### Problem statement:
Only the lines from the beginning of the data below through the line containing "3. (GlcA)2 (GlcN)1" belong in the response, each copied exactly.

### Provided records:

Organism: Amborella trichopoda
Source: MapMan bin assignment (PLAZA 5.0)

SNAP25-group component (1):
ATR0064G056

MapMan bin: Vesicle trafficking > post-Golgi trafficking > target membrane fusion > membrane fusion complexes > Qbc-type SNARE components
Identifier: 22.3.5.1.3
Parent terms: is a Vesicle trafficking > post-Golgi trafficking > target membrane fusion > membrane fusion complexes
Child terms with annotated genes: Vesicle trafficking > post-Golgi trafficking > target membrane fusion > membrane fusion complexes > Qbc-type SNARE components > SNAP25-group component (1)
Pathway: Glycosaminoglycan degradation - Haliaeetus leucocephalus (bald eagle)
KEGG pathway hle00531
Organism: Haliaeetus leucocephalus (bald eagle) (Eukaryotes > Animals > Birds > Accipitriformes)
Only part of this genome's gene assignments is listed here.
Class: Metabolism > Glycan biosynthesis and metabolism

[Heparan sulfate degradation (module M00078, complete in this genome)]
1. Heparan sulfate <=> (GlcA)2 (GlcN)1 (GlcNAc)1 (LIdoA)1 (S)4. Heparan sulfate + H2O <=> Heparan sulfate + G13034 (R07811, EC 3.2.1.166, 3.2.1.-). Catalysed by heparanase: HPSE (104841545); heparanase 2: HPSE2 (104830144).
2. (GlcA)2 (GlcN)1 (GlcNAc)1 (LIdoA)1 (S)4 => (GlcA)2 (GlcN)1 (GlcNAc)1 (LIdoA)1 (S)3. G13034 + H2O <=> G13035 + Sulfate (R07812, EC 3.1.6.13). Catalysed by iduronate 2-sulfatase: IDS (104832642).
3. (GlcA)2 (GlcN)1 (GlcNAc)1 (LIdoA)1 (S)3 => (GlcA)2 (GlcN)1 (GlcNAc)1 (S)3. G13035 + H2O <=> G13036 + L-Iduronic acid (R07813, EC 3.2.1.76). Catalysed by L-iduronidase: IDUA (104832805).
4. (GlcA)2 (GlcN)1 (GlcNAc)1 (S)3 => (GlcA)2 (GlcN)1 (GlcNAc)1 (S)2. G13036 + H2O <=> G13037 + Sulfate (R07814, EC 3.10.1.1). Catalysed by N-sulfoglucosamine sulfohydrolase: SGSH (104838770).
5. (GlcA)2 (GlcN)1 (GlcNAc)1 (S)2 => (GlcA)2 (GlcNAc)2 (S)2. Acetyl-CoA + G13037 <=> CoA + G13038 (R07815, EC 2.3.1.78). Catalysed by heparan-alpha-glucosaminide N-acetyltransferase: HGSNAT (104843358).
6. (GlcA)2 (GlcNAc)2 (S)2 => (GlcA)2 (GlcNAc)1 (S)2. G13038 + H2O <=> G13039 + N-Acetyl-D-glucosamine (R07816, EC 3.2.1.50). Catalysed by alpha-N-acetylglucosaminidase: NAGLU (104843041).
7. (GlcA)2 (GlcNAc)1 (S)2 => (GlcA)2 (GlcNAc)1 (S)1. Reaction R07817. No gene of this genome is placed on this step.
8. (GlcA)2 (GlcNAc)1 (S)1 => (GlcA)1 (GlcNAc)1 (S)1. G13040 + H2O <=> G09660 + D-Glucuronate (R07818, EC 3.2.1.31). Catalysed by beta-glucuronidase: GUSB (104835548).
9. (GlcA)1 (GlcNAc)1 (S)1 => (GlcA)1 (GlcNAc)1. G09660 + H2O <=> G02632 + Sulfate (R07819, EC 3.1.6.14). Catalysed by N-acetylglucosamine-6-sulfatase: GNS (104828209).

[Keratan sulfate degradation (module M00079, complete in this genome)]
1. Keratan sulfate => (Gal)2 (GlcNAc)2 (S)3. Reaction R07805. No gene of this genome is placed on this step.
2. (Gal)2 (GlcNAc)2 (S)3 => (Gal)2 (GlcNAc)2 (S)2. G01945 + H2O <=> G01977 + Sulfate (R07806, EC 3.1.6.4). Catalysed by N-acetylgalactosamine-6-sulfatase: GALNS (104839339).
3. (Gal)2 (GlcNAc)2 (S)2 => (Gal)1 (GlcNAc)2 (S)2. G01977 + H2O <=> G13073 + D-Galactose (R07807, EC 3.2.1.23). Catalysed by beta-galactosidase: GLB1 (104833769).
4. (Gal)1 (GlcNAc)2 (S)2 => (Gal)1 (GlcNAc)2 (S)1. G13073 + H2O <=> G13074 + Sulfate (R07808, EC 3.1.6.14). Catalysed by N-acetylglucosamine-6-sulfatase: GNS.
5. (Gal)1 (GlcNAc)2 (S)1 => (Gal)1 (GlcNAc)1 (S)1. G13074 + H2O <=> G01391 + N-Acetyl-D-glucosamine (R07809, EC 3.2.1.52). Catalysed by hexosaminidase: HEXA (104834356), HEXB (104841269).
- Alternative to steps 4-5: (Gal)1 (GlcNAc)2 (S)2 => (Gal)1 (GlcNAc)1 (S)1. G13073 + H2O <=> G01391 + N-Acetyl-D-glucosamine 6-sulfate (R07810, EC 3.2.1.52). Catalysed by hexosaminidase: HEXA, HEXB.

[Dermatan sulfate degradation (module M00076, complete in this genome)]
1. Dermatan sulfate => (GalNAc)2 (GlcA)1 (LIdoA)1 (S)3. Reaction R07820. No gene of this genome is placed on this step.
2. (GalNAc)2 (GlcA)1 (LIdoA)1 (S)3 => (GalNAc)2 (GlcA)1 (LIdoA)1 (S)2. G13041 + H2O <=> G13042 + Sulfate (R07821, EC 3.1.6.13). Catalysed by iduronate 2-sulfatase: IDS.
3. (GalNAc)2 (GlcA)1 (LIdoA)1 (S)2 => (GalNAc)2 (GlcA)1 (S)2. G13042 + H2O <=> G12336 + L-Iduronic acid (R07822, EC 3.2.1.76). Catalysed by L-iduronidase: IDUA.
4. (GalNAc)2 (GlcA)1 (S)2 => (GalNAc)2 (GlcA)1 (S)1. G12336 + H2O <=> G13043 + Sulfate (R07823, EC 3.1.6.12). Catalysed by arylsulfatase B: ARSB (104841313).
5. (GalNAc)2 (GlcA)1 (S)1 => DWA-2. G13043 + H2O <=> DWA-2 + N-Acetylgalactosamine (R07824, EC 3.2.1.35). Catalysed by hyaluronoglucosaminidase: HYAL1 (104828115), HYAL2 (104828148), HYAL3 (104835047), SPAM1 (104840389), 104840415.

[Further reactions]
- (GalNAc)2 (GlcA)1 (S)2 => DWA-2. G12336 + H2O <=> DWA-2 + N-Acetylgalactosamine 4-sulfate (R07825, EC 3.2.1.35). Catalysed by hyaluronoglucosaminidase: HYAL1, HYAL2, HYAL3, SPAM1, 104840415.
- Hyaluronic acid => (GlcA)2 (GlcNAc)2. Hyaluronic acid + H2O <=> Hyaluronic acid + G00526 (R10905, EC 3.2.1.35). Catalysed by hyaluronoglucosaminidase: HYAL1, HYAL2, HYAL3, SPAM1, 104840415.
- (GlcA)2 (GlcNAc)2 => (GlcA)1 (GlcNAc)2. G00526 + H2O <=> G00711 + D-Glucuronate (R10830, EC 3.2.1.31). Catalysed by beta-glucuronidase: GUSB.

[Modules complete in this genome]
- Dermatan sulfate degradation (M00076)
- Chondroitin sulfate degradation (M00077)
- Heparan sulfate degradation (M00078)
- Keratan sulfate degradation (M00079)
One subsystem of EMBL GEMs Listeria grayi DSM 20601, a genome-scale metabolic model of Listeria grayi DSM 20601: 20 reactions and 20 genes.
The model file names no subsystems; reactions are grouped by the subsystem or pathway that their identifiers have in BiGG, VMH, KEGG or MetaCyc.

- D-Erythrose 4-phosphate + H2O + Phosphoenolpyruvate -> 2-Dehydro-3-deoxy-D-arabino-heptonate 7-phosphate + Phosphate in the cytosol. 3-deoxy-D-arabino-heptulosonate 7-phosphate synthetase (EC 2.5.1.54), encoded by WP_003755509.1.
- 2-Dehydro-3-deoxy-D-arabino-heptonate 7-phosphate -> 3-Dehydroquinate + Phosphate in the cytosol. 3-dehydroquinate synthase (EC 4.2.3.4), encoded by WP_003758404.1.
- 3-Dehydroquinate -> 3-Dehydroshikimate + H2O in the cytosol. 3-dehydroquinate dehydratase, irreversible (EC 4.2.1.10), encoded by WP_003757924.1.
- 3-Dehydroshikimate + H+ + NADPH <-> NADP+ + Shikimate in the cytosol. Shikimate dehydrogenase (EC 1.1.1.282), encoded by WP_003755773.1.
- ATP + Shikimate -> ADP + H+ + Shikimate 5-phosphate in the cytosol. Shikimate kinase (EC 2.7.1.71), encoded by WP_003756312.1.
- Phosphoenolpyruvate + Shikimate 5-phosphate <-> 5-O-(1-Carboxyvinyl)-3-phosphoshikimate + Phosphate in the cytosol. 3-phosphoshikimate 1-carboxyvinyltransferase (EC 2.5.1.19), encoded by WP_003758413.1.
- 5-O-(1-Carboxyvinyl)-3-phosphoshikimate -> Chorismate + Phosphate in the cytosol. Chorismate synthase (EC 4.2.3.5), encoded by WP_003758402.1.
- Chorismate + L-Glutamine -> Anthranilate + L-Glutamate + H+ + Pyruvate in the cytosol. Anthranilate synthase (EC 4.1.3.27), encoded by WP_003755445.1 or WP_003755446.1 or EL241_RS10220 [WP_050776971_1] or (WP_003755443.1 and EL241_RS07975 [WP_003755444_1]).
- Anthranilate + 5-Phospho-alpha-D-ribose 1-diphosphate -> Diphosphate + N-(5-Phospho-D-ribosyl)anthranilate in the cytosol. Anthranilate phosphoribosyltransferase (EC 2.4.2.18), encoded by WP_003755445.1.
- N-(5-Phospho-D-ribosyl)anthranilate -> 1-(2-Carboxyphenylamino)-1-deoxy-D-ribulose 5-phosphate in the cytosol. Phosphoribosylanthranilate isomerase (irreversible) (EC 5.3.1.24), encoded by WP_003755448.1.
- 1-(2-Carboxyphenylamino)-1-deoxy-D-ribulose 5-phosphate + H+ -> C'-(3-Indolyl)-glycerol 3-phosphate + CO2 + H2O in the cytosol. Indole-3-glycerol-phosphate synthase (EC 4.1.1.48), encoded by WP_003755446.1.
- C'-(3-Indolyl)-glycerol 3-phosphate + L-Serine -> Glyceraldehyde 3-phosphate + H2O + L-Tryptophan in the cytosol. Tryptophan synthase (indoleglycerol phosphate) (EC 4.2.1.20), encoded by trpB [WP_003755451_1] and WP_003755452.1.
- C'-(3-Indolyl)-glycerol 3-phosphate -> Glyceraldehyde 3-phosphate + Indole in the cytosol. Tryptophan synthase (indoleglycerol phosphate) (EC 4.2.1.20), encoded by WP_003755452.1.
- Indole + L-Serine -> H2O + L-Tryptophan in the cytosol. Tryptophan synthase (indole) (EC 4.2.1.20), encoded by trpB [WP_003755451_1].
- 2-Oxoglutarate + L-Phenylalanine <-> L-Glutamate + Phenylpyruvate in the cytosol. Phenylalanine transaminase (EC 2.6.1.9), encoded by WP_003758408.1.
- 2-Oxoglutarate + L-Tyrosine <-> 3-(4-Hydroxyphenyl)pyruvate + L-Glutamate in the cytosol. Tyrosine transaminase (EC 2.6.1.1, 2.6.1.5, 2.6.1.57), encoded by WP_003758408.1.
- Chorismate -> Prephenate in the cytosol. Chorismate mutase (EC 5.4.99.5), encoded by WP_003755509.1 or aroH [WP_036107134_1].
- NAD+ + Prephenate -> 3-(4-Hydroxyphenyl)pyruvate + CO2 + NADH in the cytosol. Prephenate dehydrogenase (EC 1.3.1.12), encoded by WP_003758411.1.
- H+ + Prephenate -> CO2 + H2O + Phenylpyruvate in the cytosol. Prephenate dehydratase (EC 4.2.1.91), encoded by WP_003755646.1.
- H+ + Indolepyruvate <-> CO2 + Indole 3 acetaldehyde in the cytosol. Indole 3 pyruvate decarboxylase (EC 4.1.1.74), encoded by EL241_RS11835 [WP_003758994_1].

Genes: WP_003755445.1, WP_003755446.1, EL241_RS10220, WP_003755443.1, EL241_RS07975, WP_003755509.1, aroH, WP_003758402.1, WP_003758404.1, WP_003757924.1, EL241_RS11835, WP_003758408.1, WP_003758411.1, WP_003755646.1, WP_003755448.1, WP_003758413.1, WP_003755773.1, WP_003756312.1, trpB, WP_003755452.1

Subsystem: Tyrosine, Tryptophan, and Phenylalanine Metabolism
Path2Models BMID000000141997: Selenocompound metabolism
Organism: Cryptococcus neoformans var. neoformans serotype D (strain B-3501A)
8 reactions and 7 genes.
The model assigns no subsystems; reactions are grouped by the KEGG pathway of their KEGG reaction. Arrows are two-way because the pipeline did not curate directions.

reaction | equation | compartment | EC | gene rule | PMID
Hydrogen selenide:NADP+ oxidoreductase | 2 H(+) + 3 H2O + 3 NADP(+) + hydrogen selenide <-> 5 H(+) + selenous acid + 3 NADPH | intracellular | 1.8.1.2, 1.8.1.9 | CNBF3450 | -
Selenomethionine methanethiol-lyase (deaminating) | NH4(+) + 2-oxobutanoate + methylselenol <-> L-selenomethionine + H2O | intracellular | 4.4.1.1, 4.4.1.11 | CNBN1680 | -
Selenomethionine:tRNAMet ligase (AMP-forming) | diphosphate(3-) + AMP + Sem-tRNA(Met) <-> L-selenomethionine + ATP + tRNA(Met) | intracellular | 6.1.1.10 | CNBA0050 or CNBD2070 | -
5-methyltetrahydropteroyltri-L-glutamate:L-selenohomocysteine Se-methyltransferase | 5 H(+) + L-selenomethionine + tetrahydropteroyltri-L-glutamate(4-) <-> 5 H(+) + selenohomocysteine + 5-methyltetrahydropteroyltri-L-glutamate(4-) | intracellular | 2.1.1.13, 2.1.1.14 | CNBK1240 | -
ATP:selenate adenylyltransferase | 2 H(+) + selenic acid + ATP <-> 2 H(+) + diphosphate(3-) + adenosine 5'-phosphoselenate | intracellular | 2.7.7.4 | CNBH3400 | -
methaneselenol:NADP+ oxidoreductase | 2 H2O + 2 NADP(+) + methylselenol <-> 2 H(+) + Methylselenic acid + 2 NADPH | intracellular | 1.8.1.9 | CNBF3450 | -
O-phosphorylhomoserine:selenocysteine Se-(3-amino-3-carboxypropyl)transferase | H(+) + O-phosphonato-L-homoserine(2-) + L-selenocysteine zwitterion <-> H(+) + L-selenocystathionine + phosphate | intracellular | 2.5.1.-, 2.5.1.48 | CNBC6060 | -
O4-succinyl-L-homoserine:L-selenocysteine Se-(3-amino-3-carboxypropyl)transferase | H(+) + L-selenocystathionine + succinate(2-) <-> L-selenocysteine zwitterion + O-succinyl-L-homoserinate(1-) | intracellular | 2.5.1.48 | CNBC6060 | -

Genes: CNBF3450, CNBA0050, CNBD2070, CNBN1680, CNBC6060, CNBH3400, CNBK1240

### Answer:
Organism: Amborella trichopoda
Source: MapMan bin assignment (PLAZA 5.0)

SNAP25-group component (1):
ATR0064G056

MapMan bin: Vesicle trafficking > post-Golgi trafficking > target membrane fusion > membrane fusion complexes > Qbc-type SNARE components
Identifier: 22.3.5.1.3
Parent terms: is a Vesicle trafficking > post-Golgi trafficking > target membrane fusion > membrane fusion complexes
Child terms with annotated genes: Vesicle trafficking > post-Golgi trafficking > target membrane fusion > membrane fusion complexes > Qbc-type SNARE components > SNAP25-group component (1)
Pathway: Glycosaminoglycan degradation - Haliaeetus leucocephalus (bald eagle)
KEGG pathway hle00531
Organism: Haliaeetus leucocephalus (bald eagle) (Eukaryotes > Animals > Birds > Accipitriformes)
Only part of this genome's gene assignments is listed here.
Class: Metabolism > Glycan biosynthesis and metabolism

[Heparan sulfate degradation (module M00078, complete in this genome)]
1. Heparan sulfate <=> (GlcA)2 (GlcN)1 (GlcNAc)1 (LIdoA)1 (S)4. Heparan sulfate + H2O <=> Heparan sulfate + G13034 (R07811, EC 3.2.1.166, 3.2.1.-). Catalysed by heparanase: HPSE (104841545); heparanase 2: HPSE2 (104830144).
2. (GlcA)2 (GlcN)1 (GlcNAc)1 (LIdoA)1 (S)4 => (GlcA)2 (GlcN)1 (GlcNAc)1 (LIdoA)1 (S)3. G13034 + H2O <=> G13035 + Sulfate (R07812, EC 3.1.6.13). Catalysed by iduronate 2-sulfatase: IDS (104832642).
3. (GlcA)2 (GlcN)1 (GlcNAc)1 (LIdoA)1 (S)3 => (GlcA)2 (GlcN)1 (GlcNAc)1 (S)3. G13035 + H2O <=> G13036 + L-Iduronic acid (R07813, EC 3.2.1.76). Catalysed by L-iduronidase: IDUA (104832805).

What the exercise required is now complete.